Only the lines containing "regulated" belong in the answer; find them in the material below.
........
Organism: Homo sapiens
Source: Enrichr library Drug Perturbations from GEO
Set type: genes differentially expressed after treatment with a drug or compound
Resource: http://www.ncbi.nlm.nih.gov/geo/

Up-regulated or higher (233):
ABCB1, ABCB4, ACTB, ACTG1, ACTN1, ADAMTS1, AHCY, ALCAM, AMIGO2, ANXA4, ANXA6, ANXA8, AP2S1, APP, ARF4, ATP5F1E, ATP6V0D1, AXL, B2M, BABAM2, BTF3, C12orf57, C19orf33, CAPG, CAPNS1,
CAV1, CAVIN1, CCN1, CCNG1, CD24, CD63, CD70, CD81, CD99, CDA, CDK2AP1, CFL1, CIAO2B, CLIC3, CLTA, CNN2, CNN3, COL1A1, COL1A2, COL5A1, COX6B1, CPNE2, CSRP1, CTSA, CTSB,
CUEDC2, CUTA, DAPK1, DCTN3, EDF1, EDIL3, EEF1D, EEF2, EFEMP1, EGR1, EIF3G, F3, FABP5, FAU, FHL2, FLNA, FLRT3, FN1, FRMD6, FSTL1, FTH1, FTH1P5, FXYD5, GAPDH, GLRX,
GPX1, GPX4, GSTP1, H3P6, HEBP1, HEG1, HLA-A, HLA-B, HLA-C, HLA-G, HSPA1A, HSPA8, HSPB1, HUWE1, IFITM2, IFITM3, IGFBP7, ITM2B, KLHDC8B, KRT18, KRT8, LAMTOR1, LAPTM4A, LDHA, LGALS1,
LOXL1, LTA4H, MARCKSL1, MIF, MLPH, MRPL33, MSN, MT-CO1, MT1F, MT1H, MT1HL1, MT1X, MT2A, MYH9, MYL6, NDUFA11, NDUFA12, NDUFA13, NDUFA3, NDUFAF3, NDUFS5, NFKBIA, NICOL1, NME1-NME2, NMU,
NNMT, NONO, NOP53, NPC2, OAZ1, P4HB, PABPC1, PABPC3, PDGFC, PDP1, PEBP1, PFDN5, PKM, PLIN3, PLP2, POLR2E, POLR2L, PRDX2, PRSS23, PSMB4, PSMB8, PSMD8, PSME1, PSMG2, PTTG1IP,
QARS, RAB31, RABAC1, RHOA, ROMO1, RPL12, RPL13, RPL13A, RPL14, RPL15, RPL17, RPL18AP3, RPL21, RPL28, RPL29, RPL3, RPL30, RPL32, RPL35, RPL36, RPL36A, RPL41, RPL7A, RPL8, RPL9,
RPLP0, RPLP0P6, RPS11, RPS15, RPS16, RPS18, RPS19, RPS20, RPS21, RPS23, RPS26, RPS3, RPS5, RPS6, RPS9, RPSA, RTL8C, S100A16, S100A6, SCAND1, SDCBP, SEC13, SH3BGRL3, SHISA5, SNRPD2,
SNURF, SPANXA1, SPANXB1, SPCS1, SRP14, SRPX, TAGLN, TAGLN2, TCF25, TENM2, TGFB1I1, THBS1, TIMP1, TIMP2, TKT, TMEM258, TMSB10, TMSB4X, TPI1, TPT1, TRIR, TUBA1A, TUBB, TUBB2A, TUBB3,
TUBB4B, UBA52, UQCRC1, UQCRH, VAT1, VCAN, VIM, WDR54

Down-regulated or lower (367):
AARS1, AATF, ACOT13, ADD3, AFG3L2, AKR1B1, AKR1C3, ALDH1A1, ALYREF, ANO6, ANP32B, ANP32E, AP3S1, ARF6, ARL6IP1, ASNS, ATF1, ATF4, ATG101, ATP5F1B, ATP5F1C, ATP5MJ, ATP5PB, BEX3, BIRC2,
BMI1, BOLA2, BOLA3, BUB3, BZW1, C1QBP, C6orf62, CACYBP, CAV2, CBX1, CBX3, CCT2, CCT3, CCT6A, CCT7, CCT8, CD164, CDC123, CHCHD2, CIAO2A, CKS1B, CMC2, CNBP, COL5A2, COPRS,
COXFA4, CRY1, CSNK1A1, CTAG1A, CYB5A, CYCS, CYSTM1, DAW1, DAZAP2, DBI, DCAF6, DCTPP1, DDIT3, DDIT4, DDX21, DDX39B, DEK, DHRS2, DHX15, DKC1, DLD, DNAJA3, DNAJB11, DUT, DYNLT1,
ECHDC1, ECI1, ECI2, EEF1B2, EIF1, EIF2S2, EIF2S3, EIF3A, EIF4A1, EIF4H, EIF5, EIF5A, ENOPH1, EPRS1, ETF1, ETFA, FGF2, FH, FTL, GADD45A, GARS1, GAS5, GDI2, GGCT, GHITM,
GLO1, GMNN, GTF3C6, GTSF1, GULP1, H2AZ1, H3-3B, HACD3, HAT1, HAX1, HDDC2, HDGF, HINT1, HLTF, HMGB1, HMGB2, HMGN1, HMGN2, HMGN3, HNRNPA2B1, HNRNPA3, HNRNPC, HNRNPH1, HNRNPK, HNRNPR,
HSD17B10, HSP90AA1, HSP90AB1, HSPA5, HSPA9, HSPD1, HSPE1, IARS1, ID1, ID3, IER3, IFRD1, IGFBP3, ILF2, IMPA2, INTS13, ITGAE, JPT1, JTB, KANSL2, KIF5B, KLHDC2, KPNA2, KPNB1, KRT10,
KRT80, KRTCAP2, KTN1, LACTB2, LAMTOR5, LARP4, LBR, LDHB, LGALS3BP, LIMA1, LTAP1, MAD2L1, MAPK6, MARS1, MDH2, METTL5, MICOS10, MIEN1, MORF4L1, MRPL18, MRPL3, MRPL32, MRPS10, MRPS33, MT-CO2,
MT-CO3, MT-ND2, MT-ND4, MTHFD1, MTHFD2, MTIF2, MTX2, MXI1, NAA50, NARS1, NBPF10, NBPF11, NBPF14, NBPF15, NDUFAB1, NDUFAF4, NDUFB5, NDUFC1, NDUFV2, NFU1, NGRN, NIBAN1, NIFK, NIPSNAP2, NME1,
NOC3L, NOL11, NOL7, NOP58, NPM1, NQO1, NQO2, NT5C3A, NUCLEOLIN, NUPR1, NXT2, OAT, ODC1, PAICS, PCLAF, PCMT1, PDCD10, PDIA6, PEG10, PFDN2, PFKM, PFN1, PGAM1, PIGP, PIR,
PITPNB, PLAC8, PLS3, PNPT1, POLR2G, POLR2J, PPA1, PPIL1, PPP1R15B, PPP4C, PRDX1, PRDX3, PRDX6, PRPF8, PRSS3, PSAT1, PSG3, PSMA1, PSMA4, PSMB3, PSMB5, PSMB6, PSMC1, PSMC5, PSMC6,
PSMD14, PSMD3, PSMG1, PTGES3, PTP4A2, QNG1, QPRT, RAB34, RAB9A, RACGAP1, RAD21, RAN, RARS1, RBBP7, RFC4, RNF135, RNF145, RNPS1, RPAP3, RPF2, RPL11, RPL26, RPL7L1, RPS14P3, RPS8,
RRM2, RSL24D1, RUMY4, RXYLT1, S100A10, S100A11, S100A2, S100A4, SBDS, SCOC, SEM1, SEPHS2, SERBP1, SERINC1, SHLD2, SHTN1, SLC16A4, SLC38A2, SLC3A2, SLC7A11, SLC7A5, SLIRP, SMC3, SMIM15, SMNDC1,
SMYD3, SNAPC1, SNHG1, SNHG8, SNRNP25, SNRPD1, SNRPF, SNRPG, SNX3, SPAAR, SPP1, SRGAP2C, SRP19, SRP68, SRP9, SSB, STAG2, STOML2, TARS1, TATDN1, TCEAL4, TCERG1, TDP2, THAP9-AS1, TIMMDC1,
TMBIM4, TMBIM6, TMEM106C, TMEM14A, TMEM14B, TNFRSF12A, TOMM5, TOMM6, TOP2A, TPD52L1, TRIB3, TRIM16, TRMT112, TRNP1, TSPAN1, TUFT1, TWF1, TXNDC12, TXNDC17, TXNL4A, TXNRD1, UFC1, UGDH, UGT1A10, UGT1A8,
UQCRC2, UQCRFS1, USP1, USP14, VBP1, VDAC1, VDAC2, WDR45B, XPOT, YME1L1, YWHAE, YWHAG, ZCRB1, ZFAS1, ZNF542P, ZNG1A, ZNHIT3

Gene list: Vincristine 5978 human GSE7556 sample 3092
Study: GSE7556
........
Final answer
Up-regulated or higher (233):
Down-regulated or lower (367):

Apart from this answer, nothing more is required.